▸ **Data records**:
GO term: generation of neurons
Species: Bos taurus
Database: Gene Ontology annotations
Description: The process in which nerve cells are generated. This includes the production of neuroblasts and their differentiation into neurons.
Identifier: GO:0048699
Synonyms: neuron generation
Parent terms: is a neurogenesis
Child terms with annotated genes: neuron migration (42); neuroblast proliferation (7); neuroblast differentiation (1); forebrain generation of neurons (19); neuron differentiation (484)
Aspect: biological process
Further genes annotated only to more specific terms: 514
Evidence codes: IEA electronic annotation

Genes annotated directly: involved in, IEA (7):
FGFR1, GSX2, PALS1, PTF1A, SIX1, SIX4, THOC2
Organism: Homo sapiens
Source: Enrichr library DisGeNET
Set type: genes associated with a disease
Resource: https://www.disgenet.org

Genes (1921):
SEPTIN11, SEPTIN2, SEPTIN4, SEPTIN7, A1BG, A1CF, ABCA1, ABCA13, ABCB1, ABCB6, ABCF1, ACACA, ACAN, ACE, ACHE, ACKR1, ACKR3, ACO2, ACOT6, ACP1, ACSL4, ACSL6, ACSM1, ACTB, ACTG1,
ACTL7A, ACTR2, ADAM12, ADAMTS10, ADAMTS12, ADAMTS16, ADAMTS3, ADAMTSL3, ADAMTSL4-AS1, ADARB1, ADCK1, ADCY1, ADCY7, ADCYAP1, ADCYAP1R1, ADGRF4, ADGRV1, ADH5, ADIPOQ, ADK, ADM, ADNP, ADNP2, ADORA1, ADORA2A,
ADRA1A, ADRA1D, ADRA2A, ADRA2B, ADRA2C, ADRB3, ADSS2, AFG2A, AGA, AGAP1, AGAP3, AGER, AGO2, AGXT2, AHI1, AHI1-DT, AK1, AKAP5, AKAP6, AKAP9, AKR1A1, AKT1, AKT2, AKT3, ALDH1A1,
ALDH1A2, ALDH2, ALDH3A1, ALDH3B1, ALDH7A1, ALDOC, ALG1, ALG9, ALK, ALMS1, ALOX12, ALS2CL, AMACR, AMBRA1, AMIGO1, AMOTL1, ANGPTL4, ANK3, ANKK1, ANKS1B, ANO4, ANXA1, AOC1, AP3M1, APBA2,
APC, APEX2, APOA1, APOA4, APOA5, APOD, APOE, APOH, APOL1, APOL2, APOL4, APP, APRT, AQP4, AR, ARC, ARHGAP1, ARHGAP18, ARHGAP32, ARHGAP33, ARHGAP4, ARHGEF10L, ARHGEF11, ARHGEF2, ARHGEF26,
ARHGEF7, ARL3, ARL6IP5, ARNT, ARNT2, ARRB2, ARSA, ARSD, ARVCF, AS3MT, ASAH1, ASAP1, ASCC1, ASCL1, ASIP, ASMER1, ASPA, ASPM, ASTN1, ASTN2, ATAT1, ATCAY, ATF3, ATF4, ATG5,
ATM, ATOH7, ATP2A2, ATP2B2, ATP2B4, ATP5F1A, ATP5PD, ATP6V0D1, ATP6V1A, ATXN1, ATXN2, ATXN8OS, AUTS1, AUTS2, AVP, AVPR1A, B2M, B3GAT1, B3GAT2, B3GNT2, B9D1, BACE1, BAG1, BAGE, BBS4,
BCAN, BCHE, BCL11A, BCL11B, BCL2, BCL9, BDNF, BDNF-AS, BECN1, BEST1, BHLHE40, BID, BIK, BLOC1S1, BLOC1S3, BLOC1S5, BMP1, BMP6, BMS1, BNIP3L, BORCS7-ASMT, BRAP, BRCA1, BRCA2, BRD1,
BRS3, BSG, BSN, BTBD9, BTC, BTG1, BTN2A1, BTN2A2, BTN3A1, BUB1B-PAK6, C10orf90, C11orf21, C1orf167, C1QA, C1QB, C1QTNF3, C2, C2-AS1, C3, C3orf38, C3orf49, C4BPA, C4BPB, C9orf72, CA2,
CABIN1, CABLES1, CACHD1, CACNA1B, CACNA1C, CACNA1D, CACNA1F, CACNA1I, CACNA1S, CACNB2, CACNG2, CACNG5, CACNG8, CADM3, CADPS2, CALB1, CALB2, CALHM1, CALM1, CALM2, CALM3, CALN1, CALR, CALY, CAMK1D,
CAMK2A, CAMK2B, CAMKK2, CAMKMT, CAPN10, CARMIL1, CARTPT, CASP1, CASP3, CASP4, CAV1, CBLIF, CBS, CCDC102B, CCDC137, CCDC192, CCDC25, CCDC68, CCDC86, CCDC88C, CCK, CCKAR, CCL11, CCL2, CCL21,
CCN6, CCNA2, CCND1, CCND2, CCR5, CCT3, CCT6A, CD14, CD160, CD163, CD40, CD46, CD48, CD9, CD99, CDC25C, CDC42, CDC42EP3, CDC42EP4, CDC42SE2, CDCA5, CDH20, CDH23, CDK15, CDK16,
CDK4, CDK5, CDK5R1, CDKN1C, CEACAM21, CELF2, CELSR1, CENPM, CES2, CETN1, CFAP65, CFC1, CFL1, CFP, CGNL1, CHAT, CHD4, CHDH, CHEK1, CHGA, CHGB, CHI3L1, CHL1, CHP1, CHPT1,
CHRFAM7A, CHRM1, CHRM2, CHRM3, CHRM4, CHRM5, CHRNA2, CHRNA3, CHRNA4, CHRNA5, CHRNA7, CHRNB2, CHST10, CHST11, CHURC1, CIB2, CILK1, CIT, CKB, CKLF, CKLF-CMTM1, CLAM, CLCN3, CLDN1, CLDN11,
CLDN5, CLEC10A, CLINT1, CLOCK, CLTB, CLU, CLVS2, CMYA5, CNBP, CNIH3, CNNM2, CNOT1, CNP, CNPPD1, CNR1, CNR2, CNTF, CNTN2, CNTN4, CNTNAP2, CNTNAP3, COA8, COL3A1, COMT, CP,
CPEB1, CPLX1, CPLX2, CREB1, CREBBP, CREM, CRH, CRHBP, CRHR2, CRMP1, CRP, CRY1, CRY2, CRYM, CRYZ, CSF2, CSF2RA, CSF2RB, CSMD1, CSMD2, CSNK1D, CSNK1E, CSNK2A1, CSNK2B, CSPG5,
CTCF, CTIF, CTLA4, CTNNA2, CTNNA3, CTNNB1, CTNNBL1, CTNND2, CTRL, CTSK, CTXN3, CUL3, CX3CR1, CXCL12, CXCL8, CXCR4, CXCR6, CXXC4-AS1, CYFIP1, CYP1A2, CYP26B1, CYP26C1, CYP2B6, CYP2D6, CYP2D7,
CYP2E1, CYP3A4, CYP3A5, CYP4F3, CYTH4, DAAM2, DAB1, DAGLA, DAO, DAOA, DAOA-AS1, DAXX, DAZAP1, DBH, DBI, DBN1, DCAF7, DCC, DCDC2, DCLK1, DCX, DDC, DDO, DDR1, DDTL,
DECR1, DEGS2, DEL22Q11.2, DES, DFNB47, DGCR, DGCR2, DGCR6, DGCR8, DGKH, DGKZ, DHDDS, DHFR, DHH, DICER1, DIO3, DISC1, DISC2, DIXDC1, DKK1, DKK3, DKK4, DLC1, DLG1, DLG2,
DLG2-AS1, DLG3, DLG4, DLGAP1, DLGAP2, DLGAP3, DLK1, DLL1, DLL4, DLX1, DMD, DMTF1, DNAJA3, DNAJB1, DNAJC5, DNAJC6, DNASE1, DNASE1L3, DNM1, DNM2, DNMT1, DNMT3B, DNMT3L, DNTT, DOCK4,
DPYD, DPYSL2, DR1, DRD1, DRD2, DRD3, DRD4, DRD5, DROSHA, DRP2, DTNB, DTNBP1, DUSP2, DUSP6, DYM, EBI3, EBP, EDEM2, EDNRA, EEF1A2, EFCAB11, EFHD2, EFNA5, EFNB2, EFR3B,
EGF, EGFR, EGR1, EGR2, EGR3, EGR4, EHD1, EHMT1, EHMT2, EIF2AK4, EIF2S1, EIF4A2, EIF5, ELAVL2, ELK3, ELOVL5, EML5, EMX1, EMX2, EN1, EN2, ENDOV, ENO2, ENTPD4, EP300-AS1,
EPB41L1, EPB41L3, EPC2, EPHB1, EPHB2, EPHX2, EPN2, EPO, ERBB3, ERBB4, ERDA1, ERMN, ERVK-18, ERVK-20, ERVK-8, ERVW-1, ERVW-4, ESAM, ESR1, ESR2, ESS2, ETF1, ETNPPL, EYS, F2,
F2R, FAAH, FABP3, FABP4, FABP5, FABP7, FADS1, FADS2, FAM177A1, FAM178B, FAM3D, FAM53C, FAM86B3P, FAN1, FARSA, FAS, FASTKD5, FBH1, FBN1, FBP1, FBXL21P, FBXO45, FCGR2A, FCN2, FEZ1,
FGA, FGF2, FGFR1, FGFR2, FHIT, FKBP5, FLNB, FLOT1, FMR1, FN1, FOLH1, FOXN3, FOXO3, FOXP1, FOXP2, FRA6F, FRA7G, FSTL1, FTCDNL1, FTO, FUBP1, FURIN, FUT8, FXN, FXYD1,
FXYD6, FYN, FZD3, GABARAP, GABBR1, GABBR2, GABRA1, GABRA4, GABRA5, GABRA6, GABRB1, GABRB2, GABRB3, GABRD, GABRG1, GABRG2, GABRR1, GABRR3, GAD1, GAD2, GALNT10, GALNT2, GAP43, GAPDH, GAS2L1,
GBP1, GC, GCH1, GCHFR, GCLC, GCLM, GDNF, GEMIN4, GFAP, GFRA1, GFRA2, GFRA3, GGTA1P, GH1, GHR, GHRL, GID4, GIGYF1, GIGYF2, GINGF2, GIPR, GIT1, GJA5, GJA8, GJD2,
GLIS3, GLO1, GLRA2, GLS, GLS2, GLT8D1, GLUL, GNAL, GNAO1, GNAQ, GNAS, GNB1, GNB1L, GNB3, GNG7, GNMT, GNPAT, GOLGA6A, GOT2, GPC6, GPM6A, GPR153, GPR42, GPR50, GPR78,
GPR85, GPS1, GPX1, GRAMD1B, GRB10, GRB2, GRIA1, GRIA2, GRIA3, GRIA4, GRID1, GRIK1, GRIK2, GRIK3, GRIK4, GRIK5, GRIN1, GRIN2A, GRIN2B, GRIN2C, GRIN2D, GRIN3A, GRIN3B, GRIP1, GRK3,
GRK6, GRM1, GRM2, GRM3, GRM4, GRM5, GRM7, GRM8, GRN, GSK3A, GSK3B, GSN, GSPT1, GSS, GSTA1, GSTK1, GSTM1, GSTM2, GSTP1, GSTT1, GSTT2, GSTT2B, GUSBP2, H1-4, H1-5,
H2AX, H2AZ1, H2BC11, H3-3B, H3C6, HABP2, HAGH, HAPLN2, HAPLN3, HAPLN4, HCAR2, HCAR3, HCG20, HCG9, HCN1, HCRT, HCRTR1, HDAC1, HDAC2, HDAC2-AS2, HDAC3, HDAC4, HDAC9, HECW2, HERC2,
HFE, HHAT, HIF1A, HINT1, HIVEP2, HK1, HK2, HLA-A, HLA-B, HLA-C, HLA-DMB, HLA-DOB, HLA-DPB1, HLA-DQA1, HLA-DQA2, HLA-DQB1, HLA-DQB2, HLA-DRB1, HLA-DRB3, HLA-DRB5, HLA-DRB6, HLA-E, HLA-J, HMBS, HMGA1,
HMOX1, HNMT, HNRNPA0, HNRNPA3, HNRNPA3P1, HNRNPK, HNRNPU, HOMER1, HOMER2, HP, HP1BP3, HPD, HPGDS, HPS4, HRH1, HRH2, HRH3, HRH4, HS3ST5, HSD11B2, HSD17B10, HSP90AA1, HSPA12A, HSPA1A, HSPA1B,
HSPA1L, HSPA4, HSPA5, HSPA8, HSPA9, HSPD1, HSPE1-MOB4, HSPG2, HTC2, HTR1A, HTR1B, HTR1D, HTR1F, HTR2A, HTR2C, HTR3A, HTR3B, HTR3D, HTR3E, HTR4, HTR5A, HTR6, HTR7, ICAM1, ICAM3,
IDE, IFITM3, IFNB1, IFNG, IFNL3, IFT74, IGF1, IGF2, IGF2BP2, IGFBP4, IGSF9B, IL10, IL10RA, IL12A, IL12B, IL17A, IL17C, IL18, IL18R1, IL19, IL1A, IL1B, IL1R1, IL1RN, IL2,
IL21, IL22, IL2RA, IL2RG, IL3, IL3RA, IL4, IL6, IL6R, IL9, IMMP2L, IMMT, IMPA2, INA, INHBA, INPP5A, INSR, INSRR, IPO5, IPO8, IRF3, ISX, ITGA2B, ITGA8, ITGAM,
ITGB3, ITIH1, ITIH3, ITIH4, ITSN2, JAG1, JAG2, JARID2, JUN, KALRN, KAT5, KAT8, KCNA3, KCNB1, KCNH1, KCNH2, KCNH6, KCNIP1, KCNIP1-OT1, KCNJ10, KCNJ3, KCNK5, KCNN3, KCNQ2, KCNQ3,
KCNQ5, KCNS3, KCTD12, KDM2B, KDM3B, KDR, KIAA0319, KIAA0513, KIDINS220, KIF17, KIF21A, KIF2A, KIF5A, KIR3DL2, KIT, KLF12, KLF5, KLF6, KLK8, KMO, KMT2A, KMT2C, KPNA1, KPNA3, KREMEN1,
KRIT1, KRT7, KSR2, KYAT1, KYAT3, L1CAM, LAMA1, LAMA2, LAMC2, LAMP3, LANCL2, LARS2, LASP1, LCK, LCN2, LEMD2, LEP, LEPR, LETM2, LHX6, LIF, LIFR, LIG4, LILRB1, LILRP2,
LIN28B, LINC00240, LINC00243, LINC00457, LINC00499, LINC00606, LINC01239, LINC01360, LINC01470, LINC01539, LINC01583, LINC01592, LINC02033, LINC02264, LINC02360, LINC02511, LINC02551, LINC02571, LINC02694, LMAN2L, LMLN, LMNB2, LMO3, LMO7, LMOD2,
LMX1A, LMX1B, LOC105369230, LOC107987479, LPAR1, LPAR2, LPL, LRP1, LRP1B, LRP2, LRP4, LRP8, LRRFIP1, LRRK2, LRRTM1, LSAMP, LSM1, LTA, LTN1, LYRM4, MAD1L1, MAG, MAGEC1, MAGEL2, MAGI1,
MAGI2, MAIP1, MAN2A1, MAOA, MAOB, MAP1A, MAP2, MAP2K1, MAP2K7, MAP3K14, MAP3K8, MAP6, MAP7, MAPK1, MAPK14, MAPK3, MAPK8, MAPK8IP3, MARCKS, MARK1, MARK2, MBD2, MBNL1, MBP, MC2R,
MC4R, MC5R, MCAT, MCHR1, MCHR2, MCTP2, MDGA1, MDH1, MDK, MDM2, ME2, MECP2, MECR, MED12, MED15, MEF2A, MEF2C-AS1, MEGF10, MEIKIN, MET, METAP2, MFGE8, MGAT1, MIAT, MICB,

▸ **How to complete this task**:
Throughout the records, the word "annotated" shows up on certain lines. Report how many lines, with only the number.

▸ **Answer section**:
3